'God particle' out of hiding places: CERN chief
The director general of the European Organisation for Nuclear Research (CERN), Rolf-Dieter Heuer, addresses a news conference at the Tata Institute of Fundamental Research (TIFR) in Mumbai on August 25. Heuer said the the elusive Higgs Boson, known as the "God particle", was -- if it exists -- running out of places to hide.
The elusive Higgs Boson, known as the "God particle", is -- if it exists -- running out of places to hide, the head of the mammoth experiment designed to find it said on Thursday.
"The window for the famous Higgs Boson... is getting smaller and smaller," Professor Rolf Heuer, director-general of the European Organisation for Nuclear Research (CERN), told a news conference in Mumbai, where the agency presented its latest data in the quest.
The Higgs Boson is a theoretical sub-atomic particle that is believed to confer mass. It is named after a British scientist who suggested its existence in the 1960s.
It has been dubbed the "God particle" because it is thought to be everywhere, but it has also proved agonisingly hard to find.
Scientists at CERN are trying to determine its existence in the world's largest particle collider, located in a tunnel deep below the Franco-Swiss border, and believe they can come up with an answer by the end of 2012.
Heuer said the Large Hadron Collider (LHC) was working well but finding evidence of the enigmatic particle was difficult because they were looking at the lowest levels of mass, the last place where it may -- or may not -- lurk.
He likened the search to trying to find a snowy field during a blizzard, while Pier Oddone, director of the US Department of Energy's Fermilab, said it was like looking for stars in daylight.

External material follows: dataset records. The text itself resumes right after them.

Organism: Homo sapiens
Source: Harmonizome dataset HMDB Metabolites of Enzymes
Set type: metabolite
Association: protein-metabolite associations by manual literature curation
Measurement: association by literature curation

Genes (34):
APOA1, APOA4, APOA5, APOB, APOC3, APOE, CD36, CEL, CES1, CETP, CPT1A, CPT1B, CPT2, DGAT1, DGAT2, LIPA, LIPC, LIPE, LIPF, LIPG, LPL, MGLL, MOGAT1, MOGAT2, MOGAT3,
MTTP, P4HB, PLB1, PNLIP, PNLIPRP1, PNLIPRP2, PNPLA3, PNPLA4, SLC27A1

Gene set: TG(16:0/24:1(15Z)/20:3n6)
Link: http://www.hmdb.ca/metabolites/HMDB44237
Organism: Mus musculus
Source: miEAA, GO Annotations indirect mature

microRNAs (85):
mmu-miR-466j mmu-miR-466d-5p mmu-miR-466k mmu-miR-17-5p mmu-miR-466a-5p mmu-miR-1954 mmu-miR-543-3p mmu-miR-1933-5p mmu-miR-669m-5p mmu-miR-665-3p mmu-miR-3102-3p mmu-miR-216b-5p mmu-miR-26a-5p mmu-miR-3064-5p mmu-miR-181d-5p mmu-miR-5125 mmu-miR-466i-5p mmu-miR-377-3p mmu-miR-1896 mmu-miR-344d-3p mmu-miR-433-3p mmu-miR-692 mmu-miR-3089-5p mmu-miR-344e-3p mmu-miR-335-3p
mmu-miR-466h-5p mmu-miR-3062-5p mmu-miR-5098 mmu-miR-324-3p mmu-miR-511-3p mmu-miR-410-3p mmu-miR-3093-5p mmu-miR-1199-5p mmu-miR-181c-5p mmu-miR-466o-3p mmu-miR-1187 mmu-miR-362-3p mmu-miR-466f mmu-miR-1306-5p mmu-miR-466p-3p mmu-miR-143-3p mmu-miR-466m-3p mmu-miR-466e-5p mmu-miR-1970 mmu-miR-706 mmu-miR-7b-5p mmu-miR-132-3p mmu-miR-466i-3p mmu-miR-1195 mmu-miR-804
mmu-miR-466g mmu-miR-466b-3p mmu-miR-466l-5p mmu-miR-3085-3p mmu-miR-3473c mmu-miR-466c-3p mmu-miR-599 mmu-miR-590-3p mmu-miR-20a-5p mmu-miR-216a-5p mmu-miR-466m-5p mmu-miR-34b-5p mmu-miR-136-5p mmu-miR-532-5p mmu-miR-1198-5p mmu-miR-181a-5p mmu-miR-342-3p mmu-miR-3110-5p mmu-miR-709 mmu-miR-511-5p mmu-miR-1264-3p mmu-miR-15a-5p mmu-miR-298-5p mmu-let-7b-5p mmu-miR-466n-5p
mmu-miR-330-5p mmu-miR-5135 mmu-miR-329-3p mmu-miR-466p-5p mmu-miR-181b-5p mmu-miR-466f-3p mmu-miR-149-5p mmu-miR-326-3p mmu-miR-340-5p mmu-miR-466f-5p

microRNA set: histone H3 acetylation (GO:0043966)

"It's the hardest region because of the background... It's more difficult to see what's going on," Oddone said.
On Monday, CERN research director Sergio Bertolucci said experiments had excluded with 95 percent certainty the existence of the Higgs boson at higher levels of mass.
The 27-kilometre (16.9-mile) Large Hadron Collider is designed to accelerate protons to nearly the speed of light and then smash them together where detectors in house-sized laboratories record the seething, sub-atomic debris.
The collisions briefly create temperatures 100,000 times hotter than the Sun, fleetingly replicating conditions split-seconds after the "Big Bang" that created the known universe 13.7 billion years ago.
The Higgs Boson is the missing cornerstone of the well-tested Standard Model of particle physics, a theory which explains how known sub-atomic particles in the universe interact.
Professor Rohini Godbole, particle theorist at the Centre for High Energy Physics at the Indian Institute of Science in Bangalore, said the Standard Model had been put together like a house of cards over the last 70 years.
"We're trying to put together the last two cards," she added. "If the Higgs Boson is found, the two cards meet. If it's not... the house of cards is going to fall down."
Godbole said she was confident of a discovery.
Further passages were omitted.